> Required work:
Could you reproduce the line where "- H+ + NADPH + O2 + atorvastatin-lactone" occurs and all lines after it in the listing below, through the final one, without changing anything?
=== Exercise material ===
Drug metabolism in Homo sapiens (part 3 of 4)
Subsystem of blankName (saracardoso/Metabolic_Models), a genome-scale metabolic model of Homo sapiens. It holds 572 reactions and 55 genes.

- H+ + NADPH + O2 + acetaminophen/paracetamol -> H2O + NADP+ + 3-hydroxy-acetaminophen in the endoplasmic reticulum. oxidation of acetaminophen to 3-OH-acetaminophen in hepatocytes (EC 1.14.13.-), encoded by CYP2E1 or CYP2A6. PMID 11095574. Closed in the default model.
- ATP [cytosol] + H2O [cytosol] + 4-beta-OH-gliclazide [cytosol] -> ADP [cytosol] + H+ [cytosol] + Pi [cytosol] + 4-beta-OH-gliclazide [extracellular]. excretion of 4-beta-OH-gliclazide into bile, no gene assigned. PMID 1794262. Closed in the default model.
- H+ + NADPH + O2 + Gliclazide -> H2O + NADP+ + 4-beta-OH-gliclazide in the endoplasmic reticulum. oxidation of gliclazide to 4-beta-OH-gliclazide in hepatocytes, no gene assigned. PMID 18204476, 1794262, 17517049, 8825191, 3984386. Closed in the default model.
- 4-beta-OH-gliclazide [endoplasmic reticulum] -> 4-beta-OH-gliclazide [cytosol]. 4BHGLZitr, no gene assigned. Closed in the default model.
- 4-beta-OH-gliclazide [cytosol] -> 4-beta-OH-gliclazide [extracellular]. excretion of 4-beta-OH-gliclazide into hepatic vein, no gene assigned. PMID 8825191. Closed in the default model.
- H+ + NADPH + O2 + atorvastatin-acid -> H2O + NADP+ + 4-hydroxy-atorvastatin-acid / para-hydroxy-atorvastatin acid in the endoplasmic reticulum. oxidation of atorvastatin acid to 4-hydroxy-atorvastatin-acid in hepatocytes (EC 1.14.13.-, 1.14.14.1), encoded by CYP3A5 or CYP2C8 or CYP3A4. PMID 14531725, 9804052, 12036392, 15998357, 16388406, 18720283. Closed in the default model.
- 4-hydroxy-atorvastatin-acid / para-hydroxy-atorvastatin acid [endoplasmic reticulum] -> 4-hydroxy-atorvastatin-acid / para-hydroxy-atorvastatin acid [cytosol]. 4HATVACIDitr, no gene assigned. Closed in the default model.
- ATP [cytosol] + H2O [cytosol] + 4-hydroxy-atorvastatin-acid / para-hydroxy-atorvastatin acid [cytosol] -> ADP [cytosol] + H+ [cytosol] + Pi [cytosol] + 4-hydroxy-atorvastatin-acid / para-hydroxy-atorvastatin acid [extracellular]. efflux of 4-hydroxy-atorvastatin-acid into bile, encoded by ABCC2 or ABCB1. PMID 17470524, 16258024. Closed in the default model.
- HCO3- [cytosol] + 4-hydroxy-atorvastatin-acid / para-hydroxy-atorvastatin acid [extracellular] -> HCO3- [extracellular] + 4-hydroxy-atorvastatin-acid / para-hydroxy-atorvastatin acid [cytosol]. uptake of 4-hydroxy-atorvastatin-acid into hepatocytes, encoded by SLCO1B1 or SLCO2B1. Closed in the default model.
- 4-hydroxy-atorvastatin-acid / para-hydroxy-atorvastatin acid [cytosol] -> 4-hydroxy-atorvastatin-acid / para-hydroxy-atorvastatin acid [extracellular]. efflux of 4-hydroxy-atorvastatin-acid into portal blood, no gene assigned. PMID 14531725, 9804052, 12036392, 18720283. Closed in the default model.
- ATP + 4-hydroxy-atorvastatin-acid / para-hydroxy-atorvastatin acid -> AMP + PPi + 4-hydroxy-atorvastatin-lactone / para-hydroxy-atorvastatin lactone in the cytosol. conversion of 4-hydroxy-atorvastatin-lactone to its acid form in hepatocytes, no gene assigned. PMID 11038166, 14531725, 11950779. Closed in the default model.
- H2O + 4-hydroxy-atorvastatin-lactone / para-hydroxy-atorvastatin lactone -> H+ + 4-hydroxy-atorvastatin-acid / para-hydroxy-atorvastatin acid in the cytosol. conversion of 4-hydroxy-atorvastatin-lactone to its acid form in hepatocytes (EC 3.1.1.2), encoded by PON3. PMID 11038166, 14531725, 11950779. Closed in the default model.
- ATP [cytosol] + H2O [cytosol] + 4-hydroxy-atorvastatin-lactone / para-hydroxy-atorvastatin lactone [cytosol] -> ADP [cytosol] + H+ [cytosol] + Pi [cytosol] + 4-hydroxy-atorvastatin-lactone / para-hydroxy-atorvastatin lactone [extracellular]. efflux of 4-hydroxy-atorvastatin-lactone into bile, encoded by ABCC2 or ABCB1. PMID 17470524, 16258024. Closed in the default model.
- HCO3- [cytosol] + 4-hydroxy-atorvastatin-lactone / para-hydroxy-atorvastatin lactone [extracellular] -> HCO3- [extracellular] + 4-hydroxy-atorvastatin-lactone / para-hydroxy-atorvastatin lactone [cytosol]. uptake of 4-hydroxy-atorvastatin-lactone into hepatocytes, encoded by SLCO1B1 or SLCO2B1. Closed in the default model.
- 4-hydroxy-atorvastatin-lactone / para-hydroxy-atorvastatin lactone [cytosol] -> 4-hydroxy-atorvastatin-lactone / para-hydroxy-atorvastatin lactone [extracellular]. efflux of 4-hydroxy-atorvastatin-lactone into portal blood, no gene assigned. PMID 14531725, 9804052, 12036392, 18720283. Closed in the default model.
- H+ + NADPH + O2 + atorvastatin-lactone -> H2O + NADP+ + 4-hydroxy-atorvastatin-lactone / para-hydroxy-atorvastatin lactone in the endoplasmic reticulum. oxidation of atorvastatin lactone to 4-hydroxy-atorvastatin-lactone in hepatocytes (EC 1.14.13.-, 1.14.14.1), encoded by CYP3A5 or CYP3A4. PMID 14531725, 9804052, 12036392, 15998357, 16388406, 18720283. Closed in the default model.
- 4-hydroxy-atorvastatin-lactone / para-hydroxy-atorvastatin lactone [endoplasmic reticulum] -> 4-hydroxy-atorvastatin-lactone / para-hydroxy-atorvastatin lactone [cytosol]. 4HATVLACitr, no gene assigned. Closed in the default model.
- 4-OH-midazolam-glucuronide [cytosol] -> 4-OH-midazolam-glucuronide [extracellular]. efflux of 4-OH-midazolam-glucuronide into hepatic vein, no gene assigned. PMID 18256203, 7199324. Closed in the default model.
- UDP-glucuronate + 4-OH-midazolam -> H+ + UDP + 4-OH-midazolam-glucuronide in the endoplasmic reticulum. glucuronidation of 4-OH-midazolam in enterocytes, encoded by UGT2B4 or UGT2B7 or UGT1A4. PMID 8689807, 3196361, 8185679, 18256203, 17998299. Closed in the default model.
- 4-OH-midazolam-glucuronide [endoplasmic reticulum] -> 4-OH-midazolam-glucuronide [cytosol]. 4HMDGLUCitr, no gene assigned. Closed in the default model.
- H+ + NADPH + O2 + Midazolam -> H2O + NADP+ + 4-OH-midazolam in the endoplasmic reticulum. oxidation of midazolam to 4-OH-midazolam in hepatocytes (EC 1.14.13.-, 1.14.14.1), encoded by CYP3A5 or CYP3A4. PMID 8689807, 3196361, 8185679, 18256203, 17635335. Closed in the default model.
- 4-OH-midazolam [endoplasmic reticulum] -> 4-OH-midazolam [cytosol]. 4OHMDZitr, no gene assigned. Closed in the default model.
- 4-OH-midazolam [cytosol] -> 4-OH-midazolam [extracellular]. efflux of 4-OH-midazolam into hepatic vein, no gene assigned. PMID 18256203, 7199324. Closed in the default model.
===
> Task response:
- H+ + NADPH + O2 + atorvastatin-lactone -> H2O + NADP+ + 4-hydroxy-atorvastatin-lactone / para-hydroxy-atorvastatin lactone in the endoplasmic reticulum. oxidation of atorvastatin lactone to 4-hydroxy-atorvastatin-lactone in hepatocytes (EC 1.14.13.-, 1.14.14.1), encoded by CYP3A5 or CYP3A4. PMID 14531725, 9804052, 12036392, 15998357, 16388406, 18720283. Closed in the default model.
- 4-hydroxy-atorvastatin-lactone / para-hydroxy-atorvastatin lactone [endoplasmic reticulum] -> 4-hydroxy-atorvastatin-lactone / para-hydroxy-atorvastatin lactone [cytosol]. 4HATVLACitr, no gene assigned. Closed in the default model.
- 4-OH-midazolam-glucuronide [cytosol] -> 4-OH-midazolam-glucuronide [extracellular]. efflux of 4-OH-midazolam-glucuronide into hepatic vein, no gene assigned. PMID 18256203, 7199324. Closed in the default model.
- UDP-glucuronate + 4-OH-midazolam -> H+ + UDP + 4-OH-midazolam-glucuronide in the endoplasmic reticulum. glucuronidation of 4-OH-midazolam in enterocytes, encoded by UGT2B4 or UGT2B7 or UGT1A4. PMID 8689807, 3196361, 8185679, 18256203, 17998299. Closed in the default model.
- 4-OH-midazolam-glucuronide [endoplasmic reticulum] -> 4-OH-midazolam-glucuronide [cytosol]. 4HMDGLUCitr, no gene assigned. Closed in the default model.
- H+ + NADPH + O2 + Midazolam -> H2O + NADP+ + 4-OH-midazolam in the endoplasmic reticulum. oxidation of midazolam to 4-OH-midazolam in hepatocytes (EC 1.14.13.-, 1.14.14.1), encoded by CYP3A5 or CYP3A4. PMID 8689807, 3196361, 8185679, 18256203, 17635335. Closed in the default model.
- 4-OH-midazolam [endoplasmic reticulum] -> 4-OH-midazolam [cytosol]. 4OHMDZitr, no gene assigned. Closed in the default model.
- 4-OH-midazolam [cytosol] -> 4-OH-midazolam [extracellular]. efflux of 4-OH-midazolam into hepatic vein, no gene assigned. PMID 18256203, 7199324. Closed in the default model.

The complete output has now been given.